◆ Exercise instructions ◆
Reproduce the entries shown below only from the line with "Paper: PMC11314220" down to the line with "Genes (5): ABCA1 BUD13 CD36 MGLL PPARG", keeping both end lines and copying each one exactly.

◆ Data ◆
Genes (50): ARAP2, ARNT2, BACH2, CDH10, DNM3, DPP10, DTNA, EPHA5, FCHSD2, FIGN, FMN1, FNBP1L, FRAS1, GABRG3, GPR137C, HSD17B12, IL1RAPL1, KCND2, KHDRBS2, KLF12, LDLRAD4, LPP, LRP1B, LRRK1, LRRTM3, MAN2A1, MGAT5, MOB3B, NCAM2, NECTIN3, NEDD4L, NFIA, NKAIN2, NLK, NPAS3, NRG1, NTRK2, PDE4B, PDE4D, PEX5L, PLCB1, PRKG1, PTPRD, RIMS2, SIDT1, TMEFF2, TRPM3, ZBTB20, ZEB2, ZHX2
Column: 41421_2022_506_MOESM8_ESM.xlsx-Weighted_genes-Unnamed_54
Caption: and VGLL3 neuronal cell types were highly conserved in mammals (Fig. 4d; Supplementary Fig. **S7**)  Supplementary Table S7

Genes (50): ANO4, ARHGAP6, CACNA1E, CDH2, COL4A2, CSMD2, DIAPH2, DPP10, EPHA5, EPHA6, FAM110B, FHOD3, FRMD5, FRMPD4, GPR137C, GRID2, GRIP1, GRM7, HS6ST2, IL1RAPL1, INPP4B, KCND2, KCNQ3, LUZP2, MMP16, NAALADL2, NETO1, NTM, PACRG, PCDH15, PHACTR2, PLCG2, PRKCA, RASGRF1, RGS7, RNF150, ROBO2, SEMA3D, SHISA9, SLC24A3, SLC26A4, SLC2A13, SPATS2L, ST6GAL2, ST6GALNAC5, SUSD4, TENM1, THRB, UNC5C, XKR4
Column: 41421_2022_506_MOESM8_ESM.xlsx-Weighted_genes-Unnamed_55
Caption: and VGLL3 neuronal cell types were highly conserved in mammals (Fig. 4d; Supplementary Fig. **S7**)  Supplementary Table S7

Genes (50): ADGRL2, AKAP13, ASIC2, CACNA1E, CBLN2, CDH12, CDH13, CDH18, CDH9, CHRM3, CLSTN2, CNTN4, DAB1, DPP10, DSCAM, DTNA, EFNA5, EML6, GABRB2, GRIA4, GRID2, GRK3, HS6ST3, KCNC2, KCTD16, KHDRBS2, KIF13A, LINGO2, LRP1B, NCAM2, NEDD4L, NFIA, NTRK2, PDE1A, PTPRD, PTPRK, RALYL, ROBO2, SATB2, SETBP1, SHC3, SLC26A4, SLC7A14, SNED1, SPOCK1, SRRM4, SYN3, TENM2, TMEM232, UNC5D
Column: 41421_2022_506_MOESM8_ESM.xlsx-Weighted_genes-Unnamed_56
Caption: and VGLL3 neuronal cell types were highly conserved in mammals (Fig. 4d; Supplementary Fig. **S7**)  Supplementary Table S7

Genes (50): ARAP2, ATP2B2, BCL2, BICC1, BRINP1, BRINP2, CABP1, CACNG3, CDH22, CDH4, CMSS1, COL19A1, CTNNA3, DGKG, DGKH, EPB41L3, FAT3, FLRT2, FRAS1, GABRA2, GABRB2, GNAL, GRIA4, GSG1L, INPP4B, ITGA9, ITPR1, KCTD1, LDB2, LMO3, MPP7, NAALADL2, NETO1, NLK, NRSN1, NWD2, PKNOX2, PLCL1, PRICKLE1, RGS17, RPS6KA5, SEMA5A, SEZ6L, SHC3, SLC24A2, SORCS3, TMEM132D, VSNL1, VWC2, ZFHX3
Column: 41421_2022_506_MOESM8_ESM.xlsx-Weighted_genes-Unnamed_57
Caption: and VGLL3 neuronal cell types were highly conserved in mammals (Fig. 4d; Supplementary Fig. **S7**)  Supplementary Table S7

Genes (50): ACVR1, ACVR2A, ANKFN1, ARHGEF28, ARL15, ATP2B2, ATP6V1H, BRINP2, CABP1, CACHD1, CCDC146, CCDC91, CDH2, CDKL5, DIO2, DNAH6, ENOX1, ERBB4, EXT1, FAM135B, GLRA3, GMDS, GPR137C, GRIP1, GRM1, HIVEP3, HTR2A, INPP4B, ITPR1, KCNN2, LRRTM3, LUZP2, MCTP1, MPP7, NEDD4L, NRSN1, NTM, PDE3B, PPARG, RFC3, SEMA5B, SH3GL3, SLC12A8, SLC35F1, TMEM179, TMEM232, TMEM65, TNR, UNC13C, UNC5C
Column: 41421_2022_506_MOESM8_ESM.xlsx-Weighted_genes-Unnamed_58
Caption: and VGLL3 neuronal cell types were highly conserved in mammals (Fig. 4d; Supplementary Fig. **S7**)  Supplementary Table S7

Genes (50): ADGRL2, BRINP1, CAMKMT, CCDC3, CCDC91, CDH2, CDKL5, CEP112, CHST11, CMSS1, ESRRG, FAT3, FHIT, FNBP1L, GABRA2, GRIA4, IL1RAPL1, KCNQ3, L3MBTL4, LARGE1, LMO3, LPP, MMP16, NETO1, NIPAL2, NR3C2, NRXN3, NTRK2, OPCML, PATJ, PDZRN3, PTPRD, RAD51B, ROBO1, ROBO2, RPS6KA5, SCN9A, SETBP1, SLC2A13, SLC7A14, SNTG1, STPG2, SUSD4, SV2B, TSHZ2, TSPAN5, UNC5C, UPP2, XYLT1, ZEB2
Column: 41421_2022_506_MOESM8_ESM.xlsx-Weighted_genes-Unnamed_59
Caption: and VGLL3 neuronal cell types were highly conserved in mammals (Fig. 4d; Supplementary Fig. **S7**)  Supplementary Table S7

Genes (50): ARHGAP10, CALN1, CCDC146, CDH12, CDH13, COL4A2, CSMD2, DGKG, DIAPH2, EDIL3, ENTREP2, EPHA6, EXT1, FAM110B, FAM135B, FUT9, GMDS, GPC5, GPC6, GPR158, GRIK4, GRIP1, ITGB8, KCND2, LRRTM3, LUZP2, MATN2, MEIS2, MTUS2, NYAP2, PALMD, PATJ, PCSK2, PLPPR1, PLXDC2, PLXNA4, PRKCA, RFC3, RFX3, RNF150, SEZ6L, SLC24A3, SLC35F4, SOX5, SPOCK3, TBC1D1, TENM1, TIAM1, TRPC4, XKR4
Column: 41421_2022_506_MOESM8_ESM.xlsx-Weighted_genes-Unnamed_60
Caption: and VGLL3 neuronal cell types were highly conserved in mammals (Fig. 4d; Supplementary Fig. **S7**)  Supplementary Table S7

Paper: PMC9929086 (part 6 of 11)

* * *

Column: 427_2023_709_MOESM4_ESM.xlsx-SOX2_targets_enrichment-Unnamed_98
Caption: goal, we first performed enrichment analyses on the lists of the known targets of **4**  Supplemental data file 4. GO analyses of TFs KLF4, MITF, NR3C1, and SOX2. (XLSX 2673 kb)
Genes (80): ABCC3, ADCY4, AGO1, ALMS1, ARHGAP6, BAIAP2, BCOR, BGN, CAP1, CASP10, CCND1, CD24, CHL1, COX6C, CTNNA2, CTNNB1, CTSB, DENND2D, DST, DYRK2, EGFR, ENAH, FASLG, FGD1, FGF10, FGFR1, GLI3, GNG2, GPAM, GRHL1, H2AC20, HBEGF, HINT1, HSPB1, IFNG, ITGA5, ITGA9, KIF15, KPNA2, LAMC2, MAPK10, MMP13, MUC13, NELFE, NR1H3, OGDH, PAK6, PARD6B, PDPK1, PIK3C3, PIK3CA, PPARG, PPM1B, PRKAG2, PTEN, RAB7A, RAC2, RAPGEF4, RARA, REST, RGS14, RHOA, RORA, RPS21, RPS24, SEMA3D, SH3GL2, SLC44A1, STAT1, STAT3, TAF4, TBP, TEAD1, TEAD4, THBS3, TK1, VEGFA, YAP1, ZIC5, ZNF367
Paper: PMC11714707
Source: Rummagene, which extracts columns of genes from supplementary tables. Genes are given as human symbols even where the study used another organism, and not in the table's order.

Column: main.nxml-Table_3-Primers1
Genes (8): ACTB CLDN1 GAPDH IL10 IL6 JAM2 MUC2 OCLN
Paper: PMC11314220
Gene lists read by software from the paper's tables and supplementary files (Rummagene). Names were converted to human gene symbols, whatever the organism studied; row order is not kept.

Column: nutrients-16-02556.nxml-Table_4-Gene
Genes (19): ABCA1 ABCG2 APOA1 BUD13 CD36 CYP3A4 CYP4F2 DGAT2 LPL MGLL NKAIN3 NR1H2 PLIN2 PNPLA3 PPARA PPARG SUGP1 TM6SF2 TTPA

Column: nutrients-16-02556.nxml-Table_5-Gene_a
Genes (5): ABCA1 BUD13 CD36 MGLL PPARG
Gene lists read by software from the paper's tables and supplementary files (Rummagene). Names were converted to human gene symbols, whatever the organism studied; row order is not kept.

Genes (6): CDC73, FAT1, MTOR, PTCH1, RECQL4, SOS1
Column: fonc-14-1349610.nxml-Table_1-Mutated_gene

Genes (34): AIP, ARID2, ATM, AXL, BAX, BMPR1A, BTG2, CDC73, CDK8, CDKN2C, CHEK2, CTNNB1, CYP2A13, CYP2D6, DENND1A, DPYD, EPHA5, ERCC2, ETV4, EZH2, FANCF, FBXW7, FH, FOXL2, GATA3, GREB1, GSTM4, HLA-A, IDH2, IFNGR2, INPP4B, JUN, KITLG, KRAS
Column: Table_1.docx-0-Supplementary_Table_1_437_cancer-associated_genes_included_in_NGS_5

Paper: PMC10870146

--

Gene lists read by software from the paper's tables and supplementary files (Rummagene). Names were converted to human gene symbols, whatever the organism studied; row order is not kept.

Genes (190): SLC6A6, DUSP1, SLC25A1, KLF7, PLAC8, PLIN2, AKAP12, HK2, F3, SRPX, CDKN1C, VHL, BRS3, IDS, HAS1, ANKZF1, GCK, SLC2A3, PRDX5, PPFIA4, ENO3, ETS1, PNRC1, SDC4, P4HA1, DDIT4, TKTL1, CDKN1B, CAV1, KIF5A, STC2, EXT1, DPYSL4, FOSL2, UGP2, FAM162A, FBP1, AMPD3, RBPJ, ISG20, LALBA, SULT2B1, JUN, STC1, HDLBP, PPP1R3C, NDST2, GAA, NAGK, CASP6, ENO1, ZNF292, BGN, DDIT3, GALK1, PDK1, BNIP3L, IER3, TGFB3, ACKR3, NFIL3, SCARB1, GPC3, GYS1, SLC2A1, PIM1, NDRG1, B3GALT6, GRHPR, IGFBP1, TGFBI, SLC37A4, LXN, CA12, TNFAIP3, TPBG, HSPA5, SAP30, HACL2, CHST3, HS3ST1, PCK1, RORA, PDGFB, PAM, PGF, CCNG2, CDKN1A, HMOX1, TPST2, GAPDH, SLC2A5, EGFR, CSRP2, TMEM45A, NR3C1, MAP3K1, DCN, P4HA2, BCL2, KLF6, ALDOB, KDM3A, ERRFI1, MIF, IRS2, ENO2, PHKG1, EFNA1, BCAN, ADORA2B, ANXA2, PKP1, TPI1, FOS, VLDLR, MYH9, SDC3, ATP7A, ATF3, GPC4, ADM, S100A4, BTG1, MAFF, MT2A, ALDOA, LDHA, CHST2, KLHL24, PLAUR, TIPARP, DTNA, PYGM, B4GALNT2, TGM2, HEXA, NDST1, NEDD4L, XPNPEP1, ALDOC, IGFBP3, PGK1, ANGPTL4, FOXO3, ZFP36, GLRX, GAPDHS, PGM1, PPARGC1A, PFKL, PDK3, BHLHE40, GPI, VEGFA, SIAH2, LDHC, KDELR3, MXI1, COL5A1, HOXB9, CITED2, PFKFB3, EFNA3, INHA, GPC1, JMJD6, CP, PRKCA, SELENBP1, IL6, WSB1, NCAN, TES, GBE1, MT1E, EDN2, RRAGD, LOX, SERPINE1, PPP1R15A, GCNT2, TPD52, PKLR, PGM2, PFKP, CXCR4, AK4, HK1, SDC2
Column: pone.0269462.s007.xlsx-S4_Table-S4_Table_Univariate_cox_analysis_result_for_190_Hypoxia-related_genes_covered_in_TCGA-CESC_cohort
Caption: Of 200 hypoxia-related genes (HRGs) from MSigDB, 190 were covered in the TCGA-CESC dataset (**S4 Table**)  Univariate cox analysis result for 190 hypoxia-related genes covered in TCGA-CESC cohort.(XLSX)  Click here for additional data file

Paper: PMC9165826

◆ Exercise output ◆
Paper: PMC11314220
Gene lists read by software from the paper's tables and supplementary files (Rummagene). Names were converted to human gene symbols, whatever the organism studied; row order is not kept.

Column: nutrients-16-02556.nxml-Table_4-Gene
Genes (19): ABCA1 ABCG2 APOA1 BUD13 CD36 CYP3A4 CYP4F2 DGAT2 LPL MGLL NKAIN3 NR1H2 PLIN2 PNPLA3 PPARA PPARG SUGP1 TM6SF2 TTPA

Column: nutrients-16-02556.nxml-Table_5-Gene_a
Genes (5): ABCA1 BUD13 CD36 MGLL PPARG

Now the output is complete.